Le film noir a toujours su saisir Edward Norton et le rendre imposant dans sa carrière d’acteur. A présent, il dispose de la casquette du réalisateur pour rendre sa vision possible, tout en l‘accompagnant jusqu’au bout de la nuit. Après 19 ans, une idée a mûri et l’adaptation de l’œuvre de Jonathan Lethem semble réussie, car divisera moins que sur son « Au nom d'Anna ». Cependant, on remarquera rapidement des similitudes avec « L.A. Confidential », sans intention de le surpasse, mais plus pour rendre hommage au genre qui disparaît peu à peu des salles, notamment chez les grands studios. Mais le sujet est pourtant cohérent et sincère venant du metteur en scène qui tient ses promesses sur de nombreux aspects d’écriture.
Norton campe ainsi un Lionel Essrog, handicapé par syndrome de la Tourette, dont le traitement est d’une justesse touchante. Cette faiblesse rend beaucoup plus accessible ce personnage qui ne revendique pas l’acte d’héroïsme. Mais à travers son obsession, nous comprenons davantage son mal-être, son combat contre lui-même à chaque instant et c’est ce qui le rend particulièrement attachant. Ce qui peut fâcher en revanche, c’est de ne pas assez diluer ses compétences hors normes dans le récit, très riche en informations. On se permet de faire avancer l’intrigue par une astuce que l’on réutilise beaucoup trop. La qualité des transitions est donc souvent sacrifiée au détriment du rythme qui nous tient tout de même avec panache. Le détective nous emmène donc dans les recoins d’un New York qui ne manquent pas de personnalités, notamment dans ces années 50 inattendues, mais qui donnent du cachet à l’environnement hostile, reflet même de l’Amérique d’aujourd’hui.
Le polar met donc en avant le monopole de la société par une mafia politique, mais pas indépendamment de la discrimination et les injustices sociales qui règnent. Et Lionel apporte justement un contraste marquant dans cette cruauté passive, et désenchante même le mal qui frappe, sans oublier une certaine fatalité ou tragédie qui lui échappe forcément à un moment donné. Sa générosité et sa bonté sont de lui un être qui comprend intérieurement l’état mental de cette ville empoisonnée. Il est un orphelin, un paria pour ce monde qui le rejette pour ce qu’il représente. D’une certaine manière, la maladie qu’il porte résonne comme une sorte de remède à l’univers sombre et jazzy de Brooklyn, Harlem et plus encore. Il tente donc de délier une affaire de corruption, mais cela semble plutôt maigre, car le final, aussi majestueux soit-il, le tout semble tout droit sorti d’un chapeau, car le spectateur peut se permettre d’avoir un coup d’avance sur le protagoniste.

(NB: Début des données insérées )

Organism: Helicobacter pylori B38
Category: Metabolite Pathway / Metabolic
Propagated by homology from SMP0653487

Summary
The metabolism of 1-Acyl-sn-glycero-3-phosphoethanolamine compounds represents a tightly coordinated sequence of biosynthetic and degradative processes that connect lipid metabolism with central carbon pathways such as glycolysis. The pathway typically begins with the formation of glycerol 3-phosphate, generated through the NADPH-dependent reduction of dihydroxyacetone phosphate (DHAP) by glycerol-3-phosphate dehydrogenase, linking the lipid pathway to glycolytic intermediates. This glycerol 3-phosphate then serves as a foundational scaffold for phospholipid biosynthesis. In the first acylation step, glycerol-3-phosphate acyltransferase transfers an acyl group from a corresponding acyl-CoA (such as lauroyl-, myristoyl-, or palmitoyl-CoA) to the sn-1 position, producing a lysophosphatidic acid (LysoPA) species. A second acyl chain, typically unsaturated, is added at the sn-2 position by 1-acylglycerol-3-phosphate O-acyltransferase, forming a fully acylated phosphatidic acid (PA). This PA is then activated by CDP-diglyceride synthetase using cytidine triphosphate (CTP) to yield CDP-diacylglycerol (CDP-DG), a key intermediate in the biosynthesis of phospholipids. Through the action of phosphatidylserine synthase, L-serine is incorporated to form phosphatidylserine (PS), which is subsequently decarboxylated by phosphatidylserine decarboxylase to produce phosphatidylethanolamine (PE). This PE can then undergo N-acylation of its ethanolamine headgroup, catalyzed by phospholipase A1, which transfers an additional acyl group (often saturated) from an acyl-CoA to form 1-Acyl-sn-glycero-3-phosphoethanolamine (N-acyl-PE). At this point, the N-acyl-PE molecule may function as a membrane-associated signaling or structural lipid. However, it can also be routed back into central metabolism. Glycerophosphoryl diester phosphodiesterase hydrolyzes the compound to yield 1-acyl-sn-glycerol 3-phosphate, ethanolamine, and a proton. The liberated ethanolamine is further catabolized by ethanolamine ammonia-lyase, which converts it into acetaldehyde and ammonia. Acetaldehyde is then oxidized by acetaldehyde dehydrogenase in the presence of NAD⁺ and Coenzyme A to form acetyl-CoA, a core metabolic intermediate that feeds directly into the TCA cycle or glycolysis via the acetyl-CoA.

Pathway: 1-Acyl-sn-glycero-3-phosphoethanolamine (N-C16:0) metabolism (SMP0709931)
Genes: k141_233_44, k141_111_13, k141_151_15, k141_214_62, k141_39_2, k141_224_10, k141_164_14, k141_173_15, k141_234_33, k141_183_34, k141_233_16, k141_205_19, k141_224_24, k141_224_25, k141_233_2, k141_140_8, k141_224_59, k141_31_19, k141_6_9, k141_210_64, k141_64_3, k141_224_54, k141_237_116, k141_116_3, k141_213_44, k141_39_4, k141_9_19, k141_146_22, k141_164_5, k141_195_11, k141_195_70, k141_224_1, k141_85_21, k141_112_11, k141_141_11, k141_68_4, k141_114_55, k141_111_1, k141_224_22, k141_58_10, k141_104_51, k141_85_28, k141_53_29, k141_213_67, k141_237_29, k141_114_54, k141_234_65, k141_82_11, k141_31_27, k141_237_70, k141_106_14, k141_237_58, k141_78_16, k141_195_61, k141_237_144, k141_98_13, k141_69_4, k141_214_11, k141_67_21, k141_217_5, k141_42_7, k141_151_13, k141_41_4, k141_187_3, k141_237_98, k141_231_78, k141_85_15, k141_213_68, k141_67_38, k141_224_53, k141_176_2, k141_91_9, k141_237_44, k141_85_27, k141_205_7, k141_180_67, k141_53_32, k141_237_57, k141_195_15, k141_5_23, k141_37_10, k141_161_4, k141_161_5, k141_161_7, k141_39_7, k141_203_56, k141_39_6, k141_203_57, k141_118_13, k141_213_39, k141_214_7, k141_233_61, k141_237_66, k141_52_21, k141_85_11, k141_202_4, k141_233_43, k141_104_20, k141_234_3, k141_4_4, k141_237_30, k141_237_33, k141_195_43, k141_213_69, k141_4_5, k141_146_8, k141_183_33, k141_119_14, k141_180_33, k141_212_20, k141_219_12, k141_75_9, k141_9_26, k141_121_6, k141_146_21, k141_39_8

Subsystem: Alternate Carbon Metabolism
[beta-Oxidation (module M00087, partly present)]
(1) Palmitoyl-CoA => trans-Hexadec-2-enoyl-CoA. Palmitoyl-CoA + FAD <=> trans-Hexadec-2-enoyl-CoA + FADH2 (R01279, EC 1.3.99.-). Catalysed by acyl-CoA dehydrogenase: KQR59_07500.
(2) trans-Hexadec-2-enoyl-CoA <=> (S)-3-Hydroxyhexadecanoyl-CoA. Reaction R04738. No gene of this genome is placed on this step.
(3) (S)-3-Hydroxyhexadecanoyl-CoA <=> 3-Oxopalmitoyl-CoA. (S)-3-Hydroxyhexadecanoyl-CoA + NAD+ <=> 3-Oxopalmitoyl-CoA + NADH + H+ (R04737, EC 1.1.1.35). Catalysed by 3-hydroxyacyl-CoA dehydrogenase: KQR59_07505.
(4) 3-Oxopalmitoyl-CoA <=> Tetradecanoyl-CoA + Acetyl-CoA. Tetradecanoyl-CoA + Acetyl-CoA <=> CoA + 3-Oxopalmitoyl-CoA (R03991, EC 2.3.1.16). Catalysed by acetyl-CoA acyltransferase: KQR59_07510.
(5) Tetradecanoyl-CoA => trans-Tetradec-2-enoyl-CoA. Tetradecanoyl-CoA + FAD <=> trans-Tetradec-2-enoyl-CoA + FADH2 (R03990, EC 1.3.99.-). Catalysed by acyl-CoA dehydrogenase: KQR59_07500.
(6) trans-Tetradec-2-enoyl-CoA <=> (S)-3-Hydroxytetradecanoyl-CoA. Reaction R04740. No gene of this genome is placed on this step.
(7) (S)-3-Hydroxytetradecanoyl-CoA <=> 3-Oxotetradecanoyl-CoA. (S)-3-Hydroxytetradecanoyl-CoA + NAD+ <=> 3-Oxotetradecanoyl-CoA + NADH (R04739, EC 1.1.1.35). Catalysed by 3-hydroxyacyl-CoA dehydrogenase: KQR59_07505.
(8) 3-Oxotetradecanoyl-CoA <=> Lauroyl-CoA + Acetyl-CoA. Lauroyl-CoA + Acetyl-CoA <=> CoA + 3-Oxotetradecanoyl-CoA (R03858, EC 2.3.1.16). Catalysed by acetyl-CoA acyltransferase: KQR59_07510.
(9) Lauroyl-CoA => 2-trans-Dodecenoyl-CoA. Lauroyl-CoA + FAD <=> 2-trans-Dodecenoyl-CoA + FADH2 (R03857, EC 1.3.99.-). Catalysed by acyl-CoA dehydrogenase: KQR59_07500.
(10) 2-trans-Dodecenoyl-CoA <=> (S)-3-Hydroxydodecanoyl-CoA. Reaction R04170. No gene of this genome is placed on this step.
(11) (S)-3-Hydroxydodecanoyl-CoA <=> 3-Oxododecanoyl-CoA. (S)-3-Hydroxydodecanoyl-CoA + NAD+ <=> 3-Oxododecanoyl-CoA + NADH + H+ (R04741, EC 1.1.1.35). Catalysed by 3-hydroxyacyl-CoA dehydrogenase: KQR59_07505.
(12) 3-Oxododecanoyl-CoA <=> Decanoyl-CoA + Acetyl-CoA. Decanoyl-CoA + Acetyl-CoA <=> CoA + 3-Oxododecanoyl-CoA (R04742, EC 2.3.1.16). Catalysed by acetyl-CoA acyltransferase: KQR59_07510.
(13) Decanoyl-CoA => trans-Dec-2-enoyl-CoA. Decanoyl-CoA + FAD <=> trans-Dec-2-enoyl-CoA + FADH2 (R04754, EC 1.3.99.-). Catalysed by acyl-CoA dehydrogenase: KQR59_07500.
(14) trans-Dec-2-enoyl-CoA <=> (S)-Hydroxydecanoyl-CoA. Reaction R04744. No gene of this genome is placed on this step.
(15) (S)-Hydroxydecanoyl-CoA <=> 3-Oxodecanoyl-CoA. (S)-Hydroxydecanoyl-CoA + NAD+ <=> 3-Oxodecanoyl-CoA + NADH + H+ (R04743, EC 1.1.1.35). Catalysed by 3-hydroxyacyl-CoA dehydrogenase: KQR59_07505.
(16) 3-Oxodecanoyl-CoA <=> Octanoyl-CoA + Acetyl-CoA. Octanoyl-CoA + Acetyl-CoA <=> CoA + 3-Oxodecanoyl-CoA (R03778, EC 2.3.1.16). Catalysed by acetyl-CoA acyltransferase: KQR59_07510.
(17) Octanoyl-CoA => trans-Oct-2-enoyl-CoA. Octanoyl-CoA + FAD <=> trans-Oct-2-enoyl-CoA + FADH2 (R03777, EC 1.3.99.-). Catalysed by acyl-CoA dehydrogenase: KQR59_07500.
(18) trans-Oct-2-enoyl-CoA <=> (S)-3-Hydroxyoctanoyl-CoA. Reaction R04746. No gene of this genome is placed on this step.
(19) (S)-3-Hydroxyoctanoyl-CoA <=> 3-Oxooctanoyl-CoA. (S)-3-Hydroxyoctanoyl-CoA + NAD+ <=> 3-Oxooctanoyl-CoA + NADH + H+ (R04745, EC 1.1.1.35). Catalysed by 3-hydroxyacyl-CoA dehydrogenase: KQR59_07505.
(20) 3-Oxooctanoyl-CoA <=> Hexanoyl-CoA + Acetyl-CoA. Hexanoyl-CoA + Acetyl-CoA <=> CoA + 3-Oxooctanoyl-CoA (R04747, EC 2.3.1.16). Catalysed by acetyl-CoA acyltransferase: KQR59_07510.
(21) Hexanoyl-CoA => trans-Hex-2-enoyl-CoA. Hexanoyl-CoA + FAD <=> trans-Hex-2-enoyl-CoA + FADH2 (R04751, EC 1.3.99.-). Catalysed by acyl-CoA dehydrogenase: KQR59_07500.
(22) trans-Hex-2-enoyl-CoA <=> (S)-Hydroxyhexanoyl-CoA. Reaction R04749. No gene of this genome is placed on this step.
(23) (S)-Hydroxyhexanoyl-CoA <=> 3-Oxohexanoyl-CoA. (S)-Hydroxyhexanoyl-CoA + NAD+ <=> 3-Oxohexanoyl-CoA + NADH + H+ (R04748, EC 1.1.1.35). Catalysed by 3-hydroxyacyl-CoA dehydrogenase: KQR59_07505.
(24) 3-Oxohexanoyl-CoA <=> Butanoyl-CoA + Acetyl-CoA. Acetyl-CoA + Butanoyl-CoA <=> CoA + 3-Oxohexanoyl-CoA (R01177, EC 2.3.1.16). Catalysed by acetyl-CoA acyltransferase: KQR59_07510.
(25) Butanoyl-CoA <=> Crotonoyl-CoA. Butanoyl-CoA + FAD <=> FADH2 + Crotonoyl-CoA (R01175, EC 1.3.99.-). Catalysed by acyl-CoA dehydrogenase: KQR59_07500.
(26) Crotonoyl-CoA <=> (S)-3-Hydroxybutanoyl-CoA. Reaction R03026. No gene of this genome is placed on this step.
(27) (S)-3-Hydroxybutanoyl-CoA <=> Acetoacetyl-CoA. (S)-3-Hydroxybutanoyl-CoA + NAD+ <=> Acetoacetyl-CoA + NADH + H+ (R01975, EC 1.1.1.35). Catalysed by 3-hydroxyacyl-CoA dehydrogenase: KQR59_07505.
(28) Acetoacetyl-CoA <=> Acetyl-CoA. 2 Acetyl-CoA <=> CoA + Acetoacetyl-CoA (R00238, EC 2.3.1.16). Catalysed by acetyl-CoA acyltransferase: KQR59_07510.

[Further reactions]
* Hexadecanoic acid => Palmitoyl-CoA. ATP + Hexadecanoic acid + CoA <=> AMP + Palmitoyl-CoA + Diphosphate (R01280, EC 6.2.1.3). Catalysed by long-chain-fatty-acid---CoA ligase: KQR59_06535, KQR59_07495.
* Hexadecanoyl-[acp] => 3-Oxostearoyl-[acp]. Hexadecanoyl-[acp] + Malonyl-[acyl-carrier protein] <=> 3-Oxostearoyl-[acp] + Acyl-carrier protein + CO2 (R07762, EC 2.3.1.179, 2.3.1.41). Catalysed by 3-oxoacyl-[acyl-carrier-protein] synthase I: KQR59_08055; 3-oxoacyl-[acyl-carrier-protein] synthase II: fabF, KQR59_08040.
* 3-Oxostearoyl-[acp] => (3R)-3-Hydroxyoctadecanoyl-[acyl-carrier protein]. 3-Oxostearoyl-[acp] + NADPH + H+ <=> (3R)-3-Hydroxyoctadecanoyl-[acyl-carrier protein] + NADP+ (R07763, EC 1.1.1.100). Catalysed by 3-oxoacyl-[acyl-carrier protein] reductase: fabG.
* (3R)-3-Hydroxyoctadecanoyl-[acyl-carrier protein] => (2E)-Octadecenoyl-[acp]. (3R)-3-Hydroxyoctadecanoyl-[acyl-carrier protein] <=> (2E)-Octadecenoyl-[acp] + H2O (R07764, EC 2.3.1.-, 4.2.1.-). Catalysed by 3-hydroxyacyl-[acyl-carrier-protein] dehydratase: fabZ, KQR59_08090.
* (2E)-Octadecenoyl-[acp] => Octadecanoyl-[acyl-carrier protein]. (2E)-Octadecenoyl-[acp] + NADH + H+ <=> Octadecanoyl-[acyl-carrier protein] + NAD+ (R07765, EC 1.3.1.9). Catalysed by enoyl-[acyl-carrier protein] reductase I: KQR59_06285.
* Links Stearoyl-CoA and Oleoyl-CoA. Stearoyl-CoA + 2 Ferrocytochrome b5 + Oxygen + 2 H+ <=> Oleoyl-CoA + 2 Ferricytochrome b5 + 2 H2O (R02222, EC 1.14.19.1). Catalysed by stearoyl-CoA desaturase (Delta-9 desaturase): KQR59_07620, KQR59_08260.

En somme, « Brooklyn Affairs » (Motherless Brooklyn) marque un arrêt intéressant sur les compétences d’écriture de Norton et l’ensemble donne envie d’encourager plus de démarches aussi léchées que ce film. Après ce seuil de validation, il serait temps de se détacher des clichés, apportés par un hommage évident, mais qui polluent parfois les tremplins scénaristiques qu’on aurait appréciés avec plus de subtilité. De même, l’éclairage ne rend pas toujours justice au film noir, mais l’ambiance compense très bien ce parti-pris douteux, mais qui ne dérange pas pour autant. Ne retirons tout de même pas l’effort d’un passionné, qui acte avec les spectateurs son retour sur la scène et sa future conquête d’un genre qui brise les codes, par l’humour et pertinence de ses références.